▶ **Task to carry out**: Write out exactly the lines of the material below, beginning at the top and ending at the line that contains "- acetyl-CoA [acetyl-CoA(4−)]: CHEBI:57288;".

▶ **Records for processing**:
citreoviridin
Homo sapiens, Comparative Toxicogenomics Database, MeSH C014416

Citreoviridin results in decreased expression of mRNA:
- FGF21, VNN1 (PMID 28645467)

Effects on cell and tissue processes:
- citreoviridin results in increased triglyceride biosynthetic process, in Hep G2 Cells (PMID 28645467)
- Fenofibrate inhibits the reaction [citreoviridin results in increased triglyceride biosynthetic process], in Hep G2 Cells (PMID 28645467)
3-oxo-(6Z,9Z,12Z,15Z,18Z)-tetracosapentaenoyl-CoA + CoA = (4Z,7Z,10Z,13Z,16Z)-docosapentaenoyl-CoA + acetyl-CoA
Rhea reaction RHEA:39147

Left side:
- 3-oxo-(6Z,9Z,12Z,15Z,18Z)-tetracosapentaenoyl-CoA [(6Z,9Z,12Z,15Z,18Z)-3-oxotetracosapentaenoyl-CoA(4−)]: CHEBI:76367; formula C45H66N7O18P3S, charge -4; SMILES CCCCC/C=C\C/C=C\C/C=C\C/C=C\C/C=C\CCC(=O)CC(=O)SCCNC(=O)CCNC(=O)[C@H](O)C(C)(C)COP(=O)([O-])OP(=O)([O-])OC[C@H]1O[C@@H](n2cnc3c(N)ncnc32)[C@H](O)[C@@H]1OP(=O)([O-])[O-]
- CoA [coenzyme A(4−)]: CHEBI:57287; formula C21H32N7O16P3S, charge -4; SMILES CC(C)(COP(=O)([O-])OP(=O)([O-])OC[C@H]1O[C@@H](n2cnc3c(N)ncnc32)[C@H](O)[C@@H]1OP(=O)([O-])[O-])[C@@H](O)C(=O)NCCC(=O)NCCS
Right side:
- (4Z,7Z,10Z,13Z,16Z)-docosapentaenoyl-CoA [(4Z,7Z,10Z,13Z,16Z)-docosapentaenoyl-CoA(4−)]: CHEBI:76368; formula C43H64N7O17P3S, charge -4; SMILES CCCCC/C=C\C/C=C\C/C=C\C/C=C\C/C=C\CCC(=O)SCCNC(=O)CCNC(=O)[C@H](O)C(C)(C)COP(=O)([O-])OP(=O)([O-])OC[C@H]1O[C@@H](n2cnc3c(N)ncnc32)[C@H](O)[C@@H]1OP(=O)([O-])[O-]
- acetyl-CoA [acetyl-CoA(4−)]: CHEBI:57288; formula C23H34N7O17P3S, charge -4; SMILES CC(=O)SCCNC(=O)CCNC(=O)[C@H](O)C(C)(C)COP(=O)([O-])OP(=O)([O-])OC[C@H]1O[C@@H](n2cnc3c(N)ncnc32)[C@H](O)[C@@H]1OP(=O)([O-])[O-]
Reaction SMILES (left to right): CCCCC/C=C\C/C=C\C/C=C\C/C=C\C/C=C\CCC(=O)CC(=O)SCCNC(=O)CCNC(=O)[C@H](O)C(C)(C)COP(=O)([O-])OP(=O)([O-])OC[C@H]1O[C@@H](N2C=NC3=C2N=CN=C3N)[C@H](O)[C@@H]1OP(=O)([O-])[O-].CC(C)(COP(=O)([O-])OP(=O)([O-])OC[C@H]1O[C@@H](N2C=NC3=C2N=CN=C3N)[C@H](O)[C@@H]1OP(=O)([O-])[O-])[C@@H](O)C(=O)NCCC(=O)NCCS>>CCCCC/C=C\C/C=C\C/C=C\C/C=C\C/C=C\CCC(=O)SCCNC(=O)CCNC(=O)[C@H](O)C(C)(C)COP(=O)([O-])OP(=O)([O-])OC[C@H]1O[C@@H](N2C=NC3=C2N=CN=C3N)[C@H](O)[C@@H]1OP(=O)([O-])[O-].CC(=O)SCCNC(=O)CCNC(=O)[C@H](O)C(C)(C)COP(=O)([O-])OP(=O)([O-])OC[C@H]1O[C@@H](N2C=NC3=C2N=CN=C3N)[C@H](O)[C@@H]1OP(=O)([O-])[O-]
Status: approved, chemically balanced.
Gene Ontology function: GO:0003988 acetyl-CoA C-acyltransferase activity
Specific form of: a very long-chain fatty acyl-CoA + acetyl-CoA = a very-long-chain 3-oxoacyl-CoA + CoA (RHEA:78895)

Enzymes curated in Swiss-Prot (5 proteins, 3 organisms):
- Homo sapiens (Human): ACAA1, 3-ketoacyl-CoA thiolase, peroxisomal (P09110; physiological direction left-to-right; curator inference; PMID:11734571)
- Mus musculus (Mouse): Acaa1b, 3-ketoacyl-CoA thiolase B, peroxisomal (Q8VCH0; physiological direction left-to-right; by similarity); Acaa1a, 3-ketoacyl-CoA thiolase A, peroxisomal (Q921H8; physiological direction left-to-right; by similarity)
- Rattus norvegicus (Rat): Acaa1b, 3-ketoacyl-CoA thiolase B, peroxisomal (P07871; physiological direction left-to-right; by similarity); Acaa1a, 3-ketoacyl-CoA thiolase A, peroxisomal (P21775; physiological direction left-to-right; by similarity)

Literature: PMID:10903473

▶ **Answer to this exercise**:
citreoviridin
Homo sapiens, Comparative Toxicogenomics Database, MeSH C014416

Citreoviridin results in decreased expression of mRNA:
- FGF21, VNN1 (PMID 28645467)

Effects on cell and tissue processes:
- citreoviridin results in increased triglyceride biosynthetic process, in Hep G2 Cells (PMID 28645467)
- Fenofibrate inhibits the reaction [citreoviridin results in increased triglyceride biosynthetic process], in Hep G2 Cells (PMID 28645467)
3-oxo-(6Z,9Z,12Z,15Z,18Z)-tetracosapentaenoyl-CoA + CoA = (4Z,7Z,10Z,13Z,16Z)-docosapentaenoyl-CoA + acetyl-CoA
Rhea reaction RHEA:39147

Left side:
- 3-oxo-(6Z,9Z,12Z,15Z,18Z)-tetracosapentaenoyl-CoA [(6Z,9Z,12Z,15Z,18Z)-3-oxotetracosapentaenoyl-CoA(4−)]: CHEBI:76367; formula C45H66N7O18P3S, charge -4; SMILES CCCCC/C=C\C/C=C\C/C=C\C/C=C\C/C=C\CCC(=O)CC(=O)SCCNC(=O)CCNC(=O)[C@H](O)C(C)(C)COP(=O)([O-])OP(=O)([O-])OC[C@H]1O[C@@H](n2cnc3c(N)ncnc32)[C@H](O)[C@@H]1OP(=O)([O-])[O-]
- CoA [coenzyme A(4−)]: CHEBI:57287; formula C21H32N7O16P3S, charge -4; SMILES CC(C)(COP(=O)([O-])OP(=O)([O-])OC[C@H]1O[C@@H](n2cnc3c(N)ncnc32)[C@H](O)[C@@H]1OP(=O)([O-])[O-])[C@@H](O)C(=O)NCCC(=O)NCCS
Right side:
- (4Z,7Z,10Z,13Z,16Z)-docosapentaenoyl-CoA [(4Z,7Z,10Z,13Z,16Z)-docosapentaenoyl-CoA(4−)]: CHEBI:76368; formula C43H64N7O17P3S, charge -4; SMILES CCCCC/C=C\C/C=C\C/C=C\C/C=C\C/C=C\CCC(=O)SCCNC(=O)CCNC(=O)[C@H](O)C(C)(C)COP(=O)([O-])OP(=O)([O-])OC[C@H]1O[C@@H](n2cnc3c(N)ncnc32)[C@H](O)[C@@H]1OP(=O)([O-])[O-]
- acetyl-CoA [acetyl-CoA(4−)]: CHEBI:57288; formula C23H34N7O17P3S, charge -4; SMILES CC(=O)SCCNC(=O)CCNC(=O)[C@H](O)C(C)(C)COP(=O)([O-])OP(=O)([O-])OC[C@H]1O[C@@H](n2cnc3c(N)ncnc32)[C@H](O)[C@@H]1OP(=O)([O-])[O-]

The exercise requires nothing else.